Work task: Would you please copy each line below that includes the string "finger"?

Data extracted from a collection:
◆ ◆ ◆ ◆ ◆ ◆ ◆
H+ [inside] + 5-10-Methylenetetrahydrofolate [inside] <=> H+ [outside] + 5-10-Methylenetetrahydrofolate [outside]
  5,10-Methylenetetrahydrofolate uptake carrier, mitochondria, rxn34512; also called 5,10-Methylenetetrahydrofolate uptake carrier
H+ [outside] + Na+ [inside] <=> H+ [inside] + Na+ [outside]
  Na+/H+ antiporter, mitochondrial, rxn34514; MetaCyc TRANS-RXN-101; BiGG NAt3, NAt3_1, NAt3pp, NAt7, NHA1; Rhea 29419, 29420, 29421, 29422; also called Na+/H(+) antiporter; Na+/H+ antiporter; Proton sodium antiport; Sodium/proton antiport; obsolete duplicate of rxn05209, rxn08984, rxn34392
Na+ [inside] <=> Na+ [outside]
  Voltage-sensitive Na+ channel, mitochondrial, rxn34515; MetaCyc TRANS-RXN-189; BiGG NAtex; Rhea 34963, 34964, 34965, 34966; also called EX_na1_e; TRANS-RXN-189.ce; Voltage-sensitive Na+ channel; sodium transport via diffusion; obsolete duplicate of rxn08985, rxn10899, rxn34393
NH3 [inside] + H+ [inside] <=> NH3 [outside] + H+ [outside]
  ammonia transport, mitochondria, rxn34516; dG'0 0.0 +/- 0.0 kcal/mol (Group contribution); also called TRANS-RXNBWI-115509.ce; TRANS-RXNBWI-115509.cn; ammonia transport; obsolete duplicate of rxn11158, rxn29254, rxn34394, rxn38753
2-Oxoglutarate [outside] + Oxaloacetate [inside] <=> 2-Oxoglutarate [inside] + Oxaloacetate [outside]
  Dicarboxylate/tricarboxylate carrier (oaa:akg), mitochondrial, rxn34517; also called Dicarboxylate/tricarboxylate carrier (oaa:akg)
Oxaloacetate [inside] + Citrate [outside] <=> Oxaloacetate [outside] + Citrate [inside]
  Dicarboxylate/tricarboxylate carrier (oaa:cit), mitochondrial, rxn34518; also called Dicarboxylate/tricarboxylate carrier (oaa:cit)
Oxaloacetate [inside] + Isocitrate [outside] <=> Oxaloacetate [outside] + Isocitrate [inside]
  Dicarboxylate/tricarboxylate carrier (oaa:icit), mitochondrial, rxn34519; also called Dicarboxylate/tricarboxylate carrier (oaa:icit)
L-Arginine [outside] + Ornithine [inside] <=> L-Arginine [inside] + Ornithine [outside]
  mitochondrial basic amino acid transporter, orn for arg-L, rxn34520; also called basic amino acid transporter, orn for arg-L
Heme [inside] <=> Heme [outside]
  protoheme transport (mitochondria), rxn34521; BiGG PHEMEtiex; also called EX_pheme_e; protoheme transport; protoheme transport irreversible out via diffusion; obsolete duplicate of rxn09116, rxn10919, rxn34396
Phosphate [inside] + Na+ [inside] <=> Phosphate [outside] + Na+ [outside]
  Pi:Na+ symporter, mitochondrial, rxn34522; MetaCyc TRANS-RXN66-1159; also called Pi:Na+ symporter; phosphate Na+ symporter; sodium coupled phosphate plasma membrane transport; obsolete duplicate of rxn05210, rxn34397
PAN [inside] <=> PAN [outside]
  pantothentate transport, mitochondria, rxn34523; BiGG PNTOtex; Rhea 34975, 34976, 34977, 34978; also called Pantothenate transport via diffusion; pantothenate transporter; pantothentate transport; obsolete duplicate of rxn09166, rxn38800
Propionate [inside] <=> Propionate [outside]
  propanoate transport, mitochondria, rxn34524; dG'0 0.0 +/- 0.5 kcal/mol (Group contribution); MetaCyc TRANS-RXN0-505; BiGG PPAtex, PPAtr; also called Propionate transport, diffusion; TRANS-RXN0-505.cp; propanoate transport; propionate transport via diffusion; obsolete duplicate of rxn09172, rxn10836, rxn29233, rxn33397
CPD-452 (cpd24489) in ModelSEED biochemistry

formula C19H29NO18PR2, charge -1; SMILES *C(=O)OC[C@H](COP(=O)([O-])O[C@@H]1[C@H](O)[C@H](O)[C@@H](O)[C@H](O)[C@H]1O[C@H]1O[C@H](CO)[C@@H](O)[C@H](O)[C@H]1NC(C)=O)OC(*)=O

Synonyms: N-acetyl-alpha-D-glucosaminylphosphatidylinositol

MetaCyc CPD-452

Formed in:
- UDP-N-acetylglucosamine + L-1-phosphatidyl-inositols <=> UDP + H+ + CPD-452 (rxn17556, EC 2.4.1.198)
Consumed in:
- H2O + CPD-452 <=> Acetate + D-Glucosaminylphosphatidylinositol (rxn17777, EC 3.5.1.89)
MNXR203142: reaction in the MetaNetX namespace

Reaction: reduced [NADPH--hemoprotein reductase] (MNXM1090405) + 2-deoxypolytolypin (MNXM1411693) + O2 (MNXM735438) = oxidized [NADPH--hemoprotein reductase] (MNXM1090406) + polytolypin (MNXM1411692) + H2O (WATER)
Not balanced or not checked.
Compounds:
- reduced [NADPH--hemoprotein reductase] (MNXM1090405; rheaG:11964)
- 2-deoxypolytolypin (MNXM1411693; chebi:231462), C30H44O6, charge -2, SMILES CC(C)[C@H]1CC[C@@H]2[C@]1(C)CC[C@]1(C)C3=CC[C@H]4[C@](C)(C(=O)[O-])[C@@H](O)C[C@@H](O)[C@]4(C(=O)[O-])[C@H]3CC[C@@]21C
- O2 (MNXM735438; chebi:15379), O2, charge 0, SMILES O=O
- oxidized [NADPH--hemoprotein reductase] (MNXM1090406; rheaG:11965)
- polytolypin (MNXM1411692; chebi:231461), C30H44O7, charge -2, SMILES CC(C)[C@H]1CC[C@@H]2[C@]1(C)CC[C@]1(C)C3=CC[C@H]4[C@](C)(C(=O)[O-])[C@@H](O)[C@H](O)[C@@H](O)[C@]4(C(=O)[O-])[C@H]3CC[C@@]21C
- H2O (WATER; mnx:WATER), H2O, charge 0, SMILES [H]O[H]

The same reaction in each source database:
- Rhea 80235: 2-deoxypolytolypin + reduced [NADPH--hemoprotein reductase] + O2 = polytolypin + oxidized [NADPH--hemoprotein reductase] + H2O + H(+)
Protein: RYR2 (ryanodine receptor 2)
Species: Homo sapiens
Database: PhosphoSitePlus regulatory sites
Protein type: Channel, ligand-gated; Membrane protein, integral; Membrane protein, multi-pass; Transporter; Transporter, ion channel
UniProt: Q92736

Modified sites with a known effect (3):
- S2031 phosphorylation: TIRGRLLsLVEKVTY | function: activity, induced | note: regulation of Ca2+ release termination, rapid pacing-induced Ca2+ alternans, Ca2+ transient recovery. | PMID 36583384
- S2808 phosphorylation: YNRTRRIsQTSQVSV | function: activity, induced | PMID 30571258; 35885069
- S2814 phosphorylation: ISQTSQVsVDAAHGY | function: activity, induced | process: signaling pathway regulation | note: induces CAMKKB-AMPK pathway; release of Ca2+ in KI cardiomycetes; increased leak load relationship, enhanced Ca buffering and regulates Ca handling | PMID 22304913; 29760186; 30571258
Disease: Mowat-Wilson syndrome
KEGG disease H00908
Category: Congenital malformation

Mowat-Wilson syndrome (MWS) is a multiple congenital anomaly syndrome characterized by a distinct facial phenotype, intellectual deficiency, epilepsy and variable congenital malformations including Hirschsprung disease, genitourinary anomalies, congenital heart defects, agenesis of the corpus callosum and eye anomalies. MWS is caused by heterozygous mutations or deletions of the ZEB2/ZFHX1B gene.

Genes
  ZEB2 (zinc finger E-box binding homeobox 2)

Classification
  Human diseases in ICD-11 classification > 20 Developmental anomalies > Multiple developmental anomalies or syndromes > LD2F  Syndromes with multiple structural anomalies, without predominant body system involvement

Cross-references
  ICD-11: LD2F.1Y
  MeSH: C536990
  OMIM: 235730

References
  Garavelli L and Mainardi PC. Mowat-Wilson syndrome. Orphanet J Rare Dis 2:42 (2007) doi:10.1186/1750-1172-2-42
  Cui S et al. Intrahepatic biliary anomalies in a patient with Mowat-Wilson syndrome uncover a role for the zinc finger homeobox gene zfhx1b in vertebrate biliary development. J Pediatr Gastroenterol Nutr 52:339-44 (2011) doi:10.1097/MPG.0b013e3181ff2e5b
◆ ◆ ◆ ◆ ◆ ◆ ◆
Your response:
  ZEB2 (zinc finger E-box binding homeobox 2)
  Cui S et al. Intrahepatic biliary anomalies in a patient with Mowat-Wilson syndrome uncover a role for the zinc finger homeobox gene zfhx1b in vertebrate biliary development. J Pediatr Gastroenterol Nutr 52:339-44 (2011) doi:10.1097/MPG.0b013e3181ff2e5b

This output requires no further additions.